What needs to be done:
All lines in the records below with the word "entries" must be returned.

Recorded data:
Organism: Gimesia benthica. Proteins placed by automatic annotation (unreviewed entries).

Member: D-alanine--D-alanine ligase (EC 6.3.2.4). Genes: ddl (F1728_13295, A0A6I6AEQ4)
  2 D-alanine + ATP = D-alanyl-D-alanine + ADP + phosphate + H(+) [RHEA:11224]
Member: UDP-N-acetylmuramate dehydrogenase (EC 1.3.1.98). Genes: murB (F1728_22470, A0A6I6AI63)
  UDP-N-acetyl-alpha-D-muramate + NADP(+) = UDP-N-acetyl-3-O-(1-carboxyvinyl)-alpha-D-glucosamine + NADPH + H(+) [RHEA:12248]
Member: UDP-N-acetylmuramoyl-L-alanine--D-glutamate ligase (EC 6.3.2.9). Genes: murD (F1728_30740, A0A6I6AKT9)
  UDP-N-acetyl-alpha-D-muramoyl-L-alanine + D-glutamate + ATP = UDP-N-acetyl-alpha-D-muramoyl-L-alanyl-D-glutamate + ADP + phosphate + H(+) [RHEA:16429]
Member: UDP-N-acetylglucosamine 1-carboxyvinyltransferase (EC 2.5.1.7). Genes: murA (F1728_28610, A0A6I6AIV9)
  phosphoenolpyruvate + UDP-N-acetyl-alpha-D-glucosamine = UDP-N-acetyl-3-O-(1-carboxyvinyl)-alpha-D-glucosamine + phosphate [RHEA:18681]
Member: UDP-N-acetylmuramate--L-alanine ligase (EC 6.3.2.8). Genes: murC (F1728_22465, A0A6I6AJG3)
  UDP-N-acetyl-alpha-D-muramate + L-alanine + ATP = UDP-N-acetyl-alpha-D-muramoyl-L-alanine + ADP + phosphate + H(+) [RHEA:23372]
Member: UDP-N-acetylmuramoyl-L-alanyl-D-glutamate--2,6-diaminopimelate ligase (EC 6.3.2.13). Genes: murE (F1728_02275, A0A6I6A5F7)
  UDP-N-acetyl-alpha-D-muramoyl-L-alanyl-D-glutamate + meso-2,6-diaminopimelate + ATP = UDP-N-acetyl-alpha-D-muramoyl-L-alanyl-gamma-D-glutamyl-meso-2,6-diaminopimelate + ADP + phosphate + H(+) [RHEA:23676]
Member: UDP-N-acetylmuramoyl-tripeptide--D-alanyl-D-alanine ligase (EC 6.3.2.10). Genes: murF (F1728_02270, A0A6I6A6B9)
  D-alanyl-D-alanine + UDP-N-acetyl-alpha-D-muramoyl-L-alanyl-gamma-D-glutamyl-meso-2,6-diaminopimelate + ATP = UDP-N-acetyl-alpha-D-muramoyl-L-alanyl-gamma-D-glutamyl-meso-2,6-diaminopimeloyl-D-alanyl-D-alanine + ADP + phosphate + H(+) [RHEA:28374]
Member: phospho-N-acetylmuramoyl-pentapeptide-transferase (EC 2.7.8.13). Genes: mraY (F1728_02265, A0A6I6A897)
  UDP-N-acetyl-alpha-D-muramoyl-L-alanyl-gamma-D-glutamyl-meso-2,6-diaminopimeloyl-D-alanyl-D-alanine + di-trans,octa-cis-undecaprenyl phosphate = di-trans,octa-cis-undecaprenyl diphospho-N-acetyl-alpha-D-muramoyl-L-alanyl-D-glutamyl-meso-2,6-diaminopimeloyl-D-alanyl-D-alanine + UMP [RHEA:28386]
Member: undecaprenyldiphospho-muramoylpentapeptide beta-N-acetylglucosaminyltransferase (EC 2.4.1.227). Genes: murG (F1728_02255, A0A6I6A689)
  di-trans,octa-cis-undecaprenyl diphospho-N-acetyl-alpha-D-muramoyl-L-alanyl-D-glutamyl-meso-2,6-diaminopimeloyl-D-alanyl-D-alanine + UDP-N-acetyl-alpha-D-glucosamine = di-trans,octa-cis-undecaprenyl diphospho-[N-acetyl-alpha-D-glucosaminyl-(1->4)]-N-acetyl-alpha-D-muramoyl-L-alanyl-D-glutamyl-meso-2,6-diaminopimeloyl-D-alanyl-D-alanine + UDP + H(+) [RHEA:31227]
Other members. Genes: F1728_12515 (A0A6I6AAW6), murJ (F1728_22745, A0A6I6AJL5)

Pathway: peptidoglycan biosynthesis (cell wall biogenesis) in Gimesia benthica.
Organism: Vibrio azureus NBRC 104587. Proteins placed by automatic annotation (unreviewed entries).

Member: D-alanine--D-alanine ligase (EC 6.3.2.4). Genes: ddl (VAZ01S_110_00050, U3ADL6)
  2 D-alanine + ATP = D-alanyl-D-alanine + ADP + phosphate + H(+) [RHEA:11224]
Member: UDP-N-acetylmuramate dehydrogenase (EC 1.3.1.98). Genes: murB (VAZ01S_134_00030, U3C9X3)
  UDP-N-acetyl-alpha-D-muramate + NADP(+) = UDP-N-acetyl-3-O-(1-carboxyvinyl)-alpha-D-glucosamine + NADPH + H(+) [RHEA:12248]
Member: glutamate racemase (EC 5.1.1.3). Genes: murI (VAZ01S_082_00020, U3CH61)
  L-glutamate = D-glutamate [RHEA:12813]
Member: UDP-N-acetylmuramoyl-L-alanine--D-glutamate ligase (EC 6.3.2.9). Genes: murD (VAZ01S_038_00200, U3A855)
  UDP-N-acetyl-alpha-D-muramoyl-L-alanine + D-glutamate + ATP = UDP-N-acetyl-alpha-D-muramoyl-L-alanyl-D-glutamate + ADP + phosphate + H(+) [RHEA:16429]
Member: UDP-N-acetylglucosamine 1-carboxyvinyltransferase (EC 2.5.1.7). Genes: murA (VAZ01S_026_00590, U3CAY4)
  phosphoenolpyruvate + UDP-N-acetyl-alpha-D-glucosamine = UDP-N-acetyl-3-O-(1-carboxyvinyl)-alpha-D-glucosamine + phosphate [RHEA:18681]
Member: UDP-N-acetylmuramate--L-alanine ligase (EC 6.3.2.8). Genes: murC (VAZ01S_038_00230, U3C3X9)
  UDP-N-acetyl-alpha-D-muramate + L-alanine + ATP = UDP-N-acetyl-alpha-D-muramoyl-L-alanine + ADP + phosphate + H(+) [RHEA:23372]
Member: UDP-N-acetylmuramoyl-L-alanyl-D-glutamate--2,6-diaminopimelate ligase (EC 6.3.2.13). Genes: murE (VAZ01S_038_00170, U3CCR4)
  UDP-N-acetyl-alpha-D-muramoyl-L-alanyl-D-glutamate + meso-2,6-diaminopimelate + ATP = UDP-N-acetyl-alpha-D-muramoyl-L-alanyl-gamma-D-glutamyl-meso-2,6-diaminopimelate + ADP + phosphate + H(+) [RHEA:23676]
Member: peptidoglycan glycosyltransferase (EC 2.4.99.28). Genes: pbpC (VAZ01S_016_00050, U3A4C2), ftsW (VAZ01S_038_00210, U3ASB2), mrcA (VAZ01S_057_00300, U3ATA5), mrdB (VAZ01S_072_00260, U3AVW3), mrcB (VAZ01S_054_00140, U3C644), mrdB (VAZ01S_011_00410, U3C7T1)
  [GlcNAc-(1->4)-Mur2Ac(oyl-L-Ala-gamma-D-Glu-L-Lys-D-Ala-D-Ala)](n)-di-trans,octa-cis-undecaprenyl diphosphate + beta-D-GlcNAc-(1->4)-Mur2Ac(oyl-L-Ala-gamma-D-Glu-L-Lys-D-Ala-D-Ala)-di-trans,octa-cis-undecaprenyl diphosphate = [GlcNAc-(1->4)-Mur2Ac(oyl-L-Ala-gamma-D-Glu-L-Lys-D-Ala-D-Ala)](n+1)-di-trans,octa-cis-undecaprenyl diphosphate + di-trans,octa-cis-undecaprenyl diphosphate + H(+) [RHEA:23708]
Member: UDP-N-acetylmuramoyl-tripeptide--D-alanyl-D-alanine ligase (EC 6.3.2.10). Genes: murF (VAZ01S_038_00180, U3C3X5)
  D-alanyl-D-alanine + UDP-N-acetyl-alpha-D-muramoyl-L-alanyl-gamma-D-glutamyl-meso-2,6-diaminopimelate + ATP = UDP-N-acetyl-alpha-D-muramoyl-L-alanyl-gamma-D-glutamyl-meso-2,6-diaminopimeloyl-D-alanyl-D-alanine + ADP + phosphate + H(+) [RHEA:28374]
Member: phospho-N-acetylmuramoyl-pentapeptide-transferase (EC 2.7.8.13). Genes: mraY (VAZ01S_038_00190, U3AQV2)
  UDP-N-acetyl-alpha-D-muramoyl-L-alanyl-gamma-D-glutamyl-meso-2,6-diaminopimeloyl-D-alanyl-D-alanine + di-trans,octa-cis-undecaprenyl phosphate = di-trans,octa-cis-undecaprenyl diphospho-N-acetyl-alpha-D-muramoyl-L-alanyl-D-glutamyl-meso-2,6-diaminopimeloyl-D-alanyl-D-alanine + UMP [RHEA:28386]
Member: undecaprenyldiphospho-muramoylpentapeptide beta-N-acetylglucosaminyltransferase (EC 2.4.1.227). Genes: murG (VAZ01S_038_00220, U3CCR9)
  di-trans,octa-cis-undecaprenyl diphospho-N-acetyl-alpha-D-muramoyl-L-alanyl-D-glutamyl-meso-2,6-diaminopimeloyl-D-alanyl-D-alanine + UDP-N-acetyl-alpha-D-glucosamine = di-trans,octa-cis-undecaprenyl diphospho-[N-acetyl-alpha-D-glucosaminyl-(1->4)]-N-acetyl-alpha-D-muramoyl-L-alanyl-D-glutamyl-meso-2,6-diaminopimeloyl-D-alanyl-D-alanine + UDP + H(+) [RHEA:31227]
Other members. Genes: mrdA (VAZ01S_010_00590, U3A344), VAZ01S_014_00190 (U3A401), murJ (VAZ01S_045_00290, U3A988), mrdA (VAZ01S_072_00250, U3ABS6), ftsI (VAZ01S_038_00160, U3ASA6), dacA (VAZ01S_049_00040, U3ATS0), VAZ01S_130_00060 (U3AY34), VAZ01S_024_00060 (U3C1H4), dacA (VAZ01S_072_00280, U3C7L7)

Pathway: peptidoglycan biosynthesis (cell wall biogenesis) in Vibrio azureus NBRC 104587.
Peptidoglycan biosynthesis in Salinimicrobium catena

Class: Cell wall biogenesis. Proteins placed by automatic annotation (unreviewed entries).

Member: D-alanine--D-alanine ligase (EC 6.3.2.4). Genes: ddl (SAMN04488034_10515, A0A1H5NQK4)
  2 D-alanine + ATP = D-alanyl-D-alanine + ADP + phosphate + H(+) [RHEA:11224]
Member: UDP-N-acetylmuramate dehydrogenase (EC 1.3.1.98). Genes: murB (SAMN04488034_1156, A0A1H5PF60)
  UDP-N-acetyl-alpha-D-muramate + NADP(+) = UDP-N-acetyl-3-O-(1-carboxyvinyl)-alpha-D-glucosamine + NADPH + H(+) [RHEA:12248]
Member: glutamate racemase (EC 5.1.1.3). Genes: murI (SAMN04488034_10170, A0A1H5H3I8)
  L-glutamate = D-glutamate [RHEA:12813]
Member: UDP-N-acetylmuramoyl-L-alanine--D-glutamate ligase (EC 6.3.2.9). Genes: murD (SAMN04488034_10749, A0A1H5P034)
  UDP-N-acetyl-alpha-D-muramoyl-L-alanine + D-glutamate + ATP = UDP-N-acetyl-alpha-D-muramoyl-L-alanyl-D-glutamate + ADP + phosphate + H(+) [RHEA:16429]
Member: UDP-N-acetylglucosamine 1-carboxyvinyltransferase (EC 2.5.1.7). Genes: murA (SAMN04488034_11023, A0A1H5P820)
  phosphoenolpyruvate + UDP-N-acetyl-alpha-D-glucosamine = UDP-N-acetyl-3-O-(1-carboxyvinyl)-alpha-D-glucosamine + phosphate [RHEA:18681]
Member: UDP-N-acetylmuramate--L-alanine ligase (EC 6.3.2.8). Genes: murC (SAMN04488034_10746, A0A1H5P1V0)
  UDP-N-acetyl-alpha-D-muramate + L-alanine + ATP = UDP-N-acetyl-alpha-D-muramoyl-L-alanine + ADP + phosphate + H(+) [RHEA:23372]
Member: UDP-N-acetylmuramoyl-L-alanyl-D-glutamate--2,6-diaminopimelate ligase (EC 6.3.2.13). Genes: murE (SAMN04488034_10751, A0A1H5NZI3)
  UDP-N-acetyl-alpha-D-muramoyl-L-alanyl-D-glutamate + meso-2,6-diaminopimelate + ATP = UDP-N-acetyl-alpha-D-muramoyl-L-alanyl-gamma-D-glutamyl-meso-2,6-diaminopimelate + ADP + phosphate + H(+) [RHEA:23676]
Member: peptidoglycan glycosyltransferase (EC 2.4.99.28). Genes: mtgA (SAMN04488034_101532, A0A1H5IUH2)
  [GlcNAc-(1->4)-Mur2Ac(oyl-L-Ala-gamma-D-Glu-L-Lys-D-Ala-D-Ala)](n)-di-trans,octa-cis-undecaprenyl diphosphate + beta-D-GlcNAc-(1->4)-Mur2Ac(oyl-L-Ala-gamma-D-Glu-L-Lys-D-Ala-D-Ala)-di-trans,octa-cis-undecaprenyl diphosphate = [GlcNAc-(1->4)-Mur2Ac(oyl-L-Ala-gamma-D-Glu-L-Lys-D-Ala-D-Ala)](n+1)-di-trans,octa-cis-undecaprenyl diphosphate + di-trans,octa-cis-undecaprenyl diphosphate + H(+) [RHEA:23708]
Member: UDP-N-acetylmuramoyl-tripeptide--D-alanyl-D-alanine ligase (EC 6.3.2.10). Genes: murF (SAMN04488034_104255, A0A1H5NJT0)
  D-alanyl-D-alanine + UDP-N-acetyl-alpha-D-muramoyl-L-alanyl-gamma-D-glutamyl-meso-2,6-diaminopimelate + ATP = UDP-N-acetyl-alpha-D-muramoyl-L-alanyl-gamma-D-glutamyl-meso-2,6-diaminopimeloyl-D-alanyl-D-alanine + ADP + phosphate + H(+) [RHEA:28374]
Member: phospho-N-acetylmuramoyl-pentapeptide-transferase (EC 2.7.8.13). Genes: mraY (SAMN04488034_10750, A0A1H5NZI7)
  UDP-N-acetyl-alpha-D-muramoyl-L-alanyl-gamma-D-glutamyl-meso-2,6-diaminopimeloyl-D-alanyl-D-alanine + di-trans,octa-cis-undecaprenyl phosphate = di-trans,octa-cis-undecaprenyl diphospho-N-acetyl-alpha-D-muramoyl-L-alanyl-D-glutamyl-meso-2,6-diaminopimeloyl-D-alanyl-D-alanine + UMP [RHEA:28386]
Member: undecaprenyldiphospho-muramoylpentapeptide beta-N-acetylglucosaminyltransferase (EC 2.4.1.227). Genes: murG (SAMN04488034_10747, A0A1H5P1N9)
  di-trans,octa-cis-undecaprenyl diphospho-N-acetyl-alpha-D-muramoyl-L-alanyl-D-glutamyl-meso-2,6-diaminopimeloyl-D-alanyl-D-alanine + UDP-N-acetyl-alpha-D-glucosamine = di-trans,octa-cis-undecaprenyl diphospho-[N-acetyl-alpha-D-glucosaminyl-(1->4)]-N-acetyl-alpha-D-muramoyl-L-alanyl-D-glutamyl-meso-2,6-diaminopimeloyl-D-alanyl-D-alanine + UDP + H(+) [RHEA:31227]
Other members. Genes: SAMN04488034_10686 (A0A1H5NW29), SAMN04488034_11223 (A0A1H5PCN1)
Organism: Candidatus Profftella armatura (Diaphorina cf. continua). Proteins placed by automatic annotation (unreviewed entries).

Other members. Genes: murJ (PADco_1530, A0A7R6W000)

Pathway: peptidoglycan biosynthesis (cell wall biogenesis) in Candidatus Profftella armatura (Diaphorina cf. continua).
Organism: Camellia sinensis var. sinensis. Proteins placed by automatic annotation (unreviewed entries).

Member: UDP-N-acetylmuramate dehydrogenase (EC 1.3.1.98). Genes: TEA_028264 (A0A4S4ET59)
  UDP-N-acetyl-alpha-D-muramate + NADP(+) = UDP-N-acetyl-3-O-(1-carboxyvinyl)-alpha-D-glucosamine + NADPH + H(+) [RHEA:12248]

Pathway: peptidoglycan biosynthesis (cell wall biogenesis) in Camellia sinensis var. sinensis.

Result of this task:
Organism: Gimesia benthica. Proteins placed by automatic annotation (unreviewed entries).
Organism: Vibrio azureus NBRC 104587. Proteins placed by automatic annotation (unreviewed entries).
Class: Cell wall biogenesis. Proteins placed by automatic annotation (unreviewed entries).
Organism: Candidatus Profftella armatura (Diaphorina cf. continua). Proteins placed by automatic annotation (unreviewed entries).
Organism: Camellia sinensis var. sinensis. Proteins placed by automatic annotation (unreviewed entries).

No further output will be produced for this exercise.